# Prompt
Please print all of the records shown below, exactly as given.

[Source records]
Paper: PMC9598806
Source: Rummagene, which extracts columns of genes from supplementary tables. Genes are given as human symbols even where the study used another organism, and not in the table's order.

Column: antioxidants-11-01951.nxml--Gene_Name
Caption: key DEGs known functions related to these pathways are listed in Table 4 and **Table 5**  The top 10 DEGs with known functions contained in oxidative phosphorylation pathwayNDUFV1NDUFB5NDUFA2NDUFA6NDUFB3COX5ACOX5BCOX7ACOX7BATP5MF
Genes (10): RPLP2, RPL32, MRPS11, RPL8, NHP2, MRPL23, RPL27A, RPL22L1, RPL35A, RPL30

Column: antioxidants-11-01951.nxml--Gene_Symbol
Genes (10): NDUFB5, COX7B, NDUFV1, COX5B, COX7A1, NDUFA6, ATP5MF, NDUFB3, COX5A, NDUFA2
Paper: PMC5381160
Source: Rummagene, which extracts columns of genes from supplementary tables. Genes are given as human symbols even where the study used another organism, and not in the table's order.

Column: jcav08p0730.nxml--Gene
Caption: We surveyed CNVs of **2**  The frequency of copy number variations in 38 patients by Nanostring nCounter analysisCCND1CDKN1AKRASERBB2MDM2
Genes (5): ERBB2, CCND1, KRAS, CDKN1A, MDM2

# Task result
Paper: PMC9598806
Source: Rummagene, which extracts columns of genes from supplementary tables. Genes are given as human symbols even where the study used another organism, and not in the table's order.

Column: antioxidants-11-01951.nxml--Gene_Name
Caption: key DEGs known functions related to these pathways are listed in Table 4 and **Table 5**  The top 10 DEGs with known functions contained in oxidative phosphorylation pathwayNDUFV1NDUFB5NDUFA2NDUFA6NDUFB3COX5ACOX5BCOX7ACOX7BATP5MF
Genes (10): RPLP2, RPL32, MRPS11, RPL8, NHP2, MRPL23, RPL27A, RPL22L1, RPL35A, RPL30

Column: antioxidants-11-01951.nxml--Gene_Symbol
Genes (10): NDUFB5, COX7B, NDUFV1, COX5B, COX7A1, NDUFA6, ATP5MF, NDUFB3, COX5A, NDUFA2
Paper: PMC5381160
Source: Rummagene, which extracts columns of genes from supplementary tables. Genes are given as human symbols even where the study used another organism, and not in the table's order.

Column: jcav08p0730.nxml--Gene
Caption: We surveyed CNVs of **2**  The frequency of copy number variations in 38 patients by Nanostring nCounter analysisCCND1CDKN1AKRASERBB2MDM2
Genes (5): ERBB2, CCND1, KRAS, CDKN1A, MDM2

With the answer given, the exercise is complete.